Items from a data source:
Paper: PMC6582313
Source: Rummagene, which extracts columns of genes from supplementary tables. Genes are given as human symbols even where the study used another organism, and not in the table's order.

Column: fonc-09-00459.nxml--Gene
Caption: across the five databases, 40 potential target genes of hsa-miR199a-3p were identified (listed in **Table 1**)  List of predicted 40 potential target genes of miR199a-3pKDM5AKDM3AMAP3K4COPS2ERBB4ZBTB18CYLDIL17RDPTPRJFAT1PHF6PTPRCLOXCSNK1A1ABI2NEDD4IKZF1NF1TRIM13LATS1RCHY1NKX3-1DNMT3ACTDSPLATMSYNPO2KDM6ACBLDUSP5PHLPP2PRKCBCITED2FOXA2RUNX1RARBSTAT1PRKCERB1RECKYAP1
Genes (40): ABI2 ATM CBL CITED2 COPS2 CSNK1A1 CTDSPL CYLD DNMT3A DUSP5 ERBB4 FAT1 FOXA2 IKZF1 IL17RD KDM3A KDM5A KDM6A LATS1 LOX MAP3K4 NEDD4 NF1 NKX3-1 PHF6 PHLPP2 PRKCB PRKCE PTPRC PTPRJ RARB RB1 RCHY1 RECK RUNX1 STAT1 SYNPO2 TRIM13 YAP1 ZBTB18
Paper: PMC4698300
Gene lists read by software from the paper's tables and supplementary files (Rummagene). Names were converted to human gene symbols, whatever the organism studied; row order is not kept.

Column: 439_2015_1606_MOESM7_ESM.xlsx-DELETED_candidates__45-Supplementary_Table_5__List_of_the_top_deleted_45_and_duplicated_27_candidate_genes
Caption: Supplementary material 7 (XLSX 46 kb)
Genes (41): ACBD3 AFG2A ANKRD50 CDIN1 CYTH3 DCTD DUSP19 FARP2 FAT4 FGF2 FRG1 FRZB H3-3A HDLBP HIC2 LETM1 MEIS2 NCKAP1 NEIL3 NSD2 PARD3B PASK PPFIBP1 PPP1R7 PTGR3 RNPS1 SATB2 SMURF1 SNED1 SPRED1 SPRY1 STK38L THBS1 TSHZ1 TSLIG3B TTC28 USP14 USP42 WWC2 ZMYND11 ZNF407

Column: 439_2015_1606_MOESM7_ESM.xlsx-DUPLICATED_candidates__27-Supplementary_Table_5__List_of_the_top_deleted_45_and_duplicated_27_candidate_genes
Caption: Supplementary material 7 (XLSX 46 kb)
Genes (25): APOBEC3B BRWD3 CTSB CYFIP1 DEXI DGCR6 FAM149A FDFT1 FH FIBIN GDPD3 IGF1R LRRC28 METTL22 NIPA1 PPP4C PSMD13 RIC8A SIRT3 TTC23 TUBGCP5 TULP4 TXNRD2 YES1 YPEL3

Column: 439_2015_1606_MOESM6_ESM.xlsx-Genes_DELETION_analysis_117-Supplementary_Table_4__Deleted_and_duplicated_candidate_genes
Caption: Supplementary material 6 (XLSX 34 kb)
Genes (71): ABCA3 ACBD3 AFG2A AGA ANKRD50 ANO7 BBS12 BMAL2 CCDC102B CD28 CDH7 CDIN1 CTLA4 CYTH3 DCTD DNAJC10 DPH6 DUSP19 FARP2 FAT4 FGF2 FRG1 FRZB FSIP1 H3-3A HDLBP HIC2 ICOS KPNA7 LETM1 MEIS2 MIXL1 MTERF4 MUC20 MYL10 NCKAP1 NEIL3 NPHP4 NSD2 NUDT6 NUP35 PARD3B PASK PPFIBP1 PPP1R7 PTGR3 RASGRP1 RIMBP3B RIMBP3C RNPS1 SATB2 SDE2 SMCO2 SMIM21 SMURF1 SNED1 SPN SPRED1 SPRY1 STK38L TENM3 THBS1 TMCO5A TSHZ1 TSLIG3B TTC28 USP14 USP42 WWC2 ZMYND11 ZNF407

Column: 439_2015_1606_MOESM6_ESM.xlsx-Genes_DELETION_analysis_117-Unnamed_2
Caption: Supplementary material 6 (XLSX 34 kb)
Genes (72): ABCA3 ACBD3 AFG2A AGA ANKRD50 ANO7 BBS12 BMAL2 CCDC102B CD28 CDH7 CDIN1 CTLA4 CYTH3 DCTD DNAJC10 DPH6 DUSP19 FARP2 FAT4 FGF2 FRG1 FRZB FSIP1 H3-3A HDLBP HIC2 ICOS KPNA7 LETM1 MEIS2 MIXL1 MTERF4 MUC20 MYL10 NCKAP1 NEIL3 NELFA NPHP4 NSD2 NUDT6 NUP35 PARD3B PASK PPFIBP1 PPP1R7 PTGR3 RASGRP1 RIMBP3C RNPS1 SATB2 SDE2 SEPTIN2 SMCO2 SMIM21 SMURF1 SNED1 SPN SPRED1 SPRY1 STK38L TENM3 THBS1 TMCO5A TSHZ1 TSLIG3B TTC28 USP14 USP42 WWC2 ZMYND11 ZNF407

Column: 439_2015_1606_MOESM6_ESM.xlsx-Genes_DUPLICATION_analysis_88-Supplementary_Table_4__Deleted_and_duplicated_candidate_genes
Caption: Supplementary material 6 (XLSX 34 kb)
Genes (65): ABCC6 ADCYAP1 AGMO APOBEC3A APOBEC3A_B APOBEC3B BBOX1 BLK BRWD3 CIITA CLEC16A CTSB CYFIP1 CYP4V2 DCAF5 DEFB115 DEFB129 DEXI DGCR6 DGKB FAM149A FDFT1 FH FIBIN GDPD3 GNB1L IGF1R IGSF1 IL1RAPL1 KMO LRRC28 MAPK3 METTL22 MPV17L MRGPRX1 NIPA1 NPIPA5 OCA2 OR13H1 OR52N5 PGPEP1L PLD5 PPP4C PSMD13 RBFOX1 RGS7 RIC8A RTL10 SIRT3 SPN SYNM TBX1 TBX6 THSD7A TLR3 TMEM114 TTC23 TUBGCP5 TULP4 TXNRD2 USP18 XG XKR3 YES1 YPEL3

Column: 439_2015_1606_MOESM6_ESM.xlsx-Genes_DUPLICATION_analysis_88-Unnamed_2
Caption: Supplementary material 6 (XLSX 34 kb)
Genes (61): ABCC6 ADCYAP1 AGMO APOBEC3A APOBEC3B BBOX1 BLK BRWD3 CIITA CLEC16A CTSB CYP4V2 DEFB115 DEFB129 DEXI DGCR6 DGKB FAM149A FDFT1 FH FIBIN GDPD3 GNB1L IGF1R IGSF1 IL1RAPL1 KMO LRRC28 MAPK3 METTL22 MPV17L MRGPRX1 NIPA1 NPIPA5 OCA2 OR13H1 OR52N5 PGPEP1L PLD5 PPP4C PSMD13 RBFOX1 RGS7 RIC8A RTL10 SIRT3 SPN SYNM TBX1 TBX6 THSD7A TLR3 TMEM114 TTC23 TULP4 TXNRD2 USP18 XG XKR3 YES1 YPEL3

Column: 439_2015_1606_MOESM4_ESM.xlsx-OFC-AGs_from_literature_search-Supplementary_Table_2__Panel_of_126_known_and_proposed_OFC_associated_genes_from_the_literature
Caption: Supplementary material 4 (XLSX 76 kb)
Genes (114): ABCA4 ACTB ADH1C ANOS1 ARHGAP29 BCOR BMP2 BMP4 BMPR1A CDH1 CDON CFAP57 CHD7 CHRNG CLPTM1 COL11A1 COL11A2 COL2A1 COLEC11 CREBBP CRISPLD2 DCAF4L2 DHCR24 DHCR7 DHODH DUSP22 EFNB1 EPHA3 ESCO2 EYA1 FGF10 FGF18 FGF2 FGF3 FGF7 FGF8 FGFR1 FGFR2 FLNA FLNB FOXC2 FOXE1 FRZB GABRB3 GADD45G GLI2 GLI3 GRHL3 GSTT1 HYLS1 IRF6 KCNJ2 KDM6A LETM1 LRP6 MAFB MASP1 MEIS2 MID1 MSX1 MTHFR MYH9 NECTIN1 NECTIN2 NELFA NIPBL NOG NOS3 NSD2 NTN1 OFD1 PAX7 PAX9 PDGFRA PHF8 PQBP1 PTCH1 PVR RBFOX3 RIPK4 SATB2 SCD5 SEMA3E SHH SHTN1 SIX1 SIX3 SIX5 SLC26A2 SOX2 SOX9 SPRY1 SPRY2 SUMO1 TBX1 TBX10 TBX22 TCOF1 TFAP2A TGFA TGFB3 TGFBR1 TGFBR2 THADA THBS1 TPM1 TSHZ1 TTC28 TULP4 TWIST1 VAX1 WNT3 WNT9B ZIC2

• [How to complete this task] Transcribe the records above exactly, beginning at the line that contains "Column: fonc-09-00459.nxml--Gene" and ending with the line that contains "Genes (41): ACBD3", both included, and nothing else.

• [Answer section]
Column: fonc-09-00459.nxml--Gene
Caption: across the five databases, 40 potential target genes of hsa-miR199a-3p were identified (listed in **Table 1**)  List of predicted 40 potential target genes of miR199a-3pKDM5AKDM3AMAP3K4COPS2ERBB4ZBTB18CYLDIL17RDPTPRJFAT1PHF6PTPRCLOXCSNK1A1ABI2NEDD4IKZF1NF1TRIM13LATS1RCHY1NKX3-1DNMT3ACTDSPLATMSYNPO2KDM6ACBLDUSP5PHLPP2PRKCBCITED2FOXA2RUNX1RARBSTAT1PRKCERB1RECKYAP1
Genes (40): ABI2 ATM CBL CITED2 COPS2 CSNK1A1 CTDSPL CYLD DNMT3A DUSP5 ERBB4 FAT1 FOXA2 IKZF1 IL17RD KDM3A KDM5A KDM6A LATS1 LOX MAP3K4 NEDD4 NF1 NKX3-1 PHF6 PHLPP2 PRKCB PRKCE PTPRC PTPRJ RARB RB1 RCHY1 RECK RUNX1 STAT1 SYNPO2 TRIM13 YAP1 ZBTB18
Paper: PMC4698300
Gene lists read by software from the paper's tables and supplementary files (Rummagene). Names were converted to human gene symbols, whatever the organism studied; row order is not kept.

Column: 439_2015_1606_MOESM7_ESM.xlsx-DELETED_candidates__45-Supplementary_Table_5__List_of_the_top_deleted_45_and_duplicated_27_candidate_genes
Caption: Supplementary material 7 (XLSX 46 kb)
Genes (41): ACBD3 AFG2A ANKRD50 CDIN1 CYTH3 DCTD DUSP19 FARP2 FAT4 FGF2 FRG1 FRZB H3-3A HDLBP HIC2 LETM1 MEIS2 NCKAP1 NEIL3 NSD2 PARD3B PASK PPFIBP1 PPP1R7 PTGR3 RNPS1 SATB2 SMURF1 SNED1 SPRED1 SPRY1 STK38L THBS1 TSHZ1 TSLIG3B TTC28 USP14 USP42 WWC2 ZMYND11 ZNF407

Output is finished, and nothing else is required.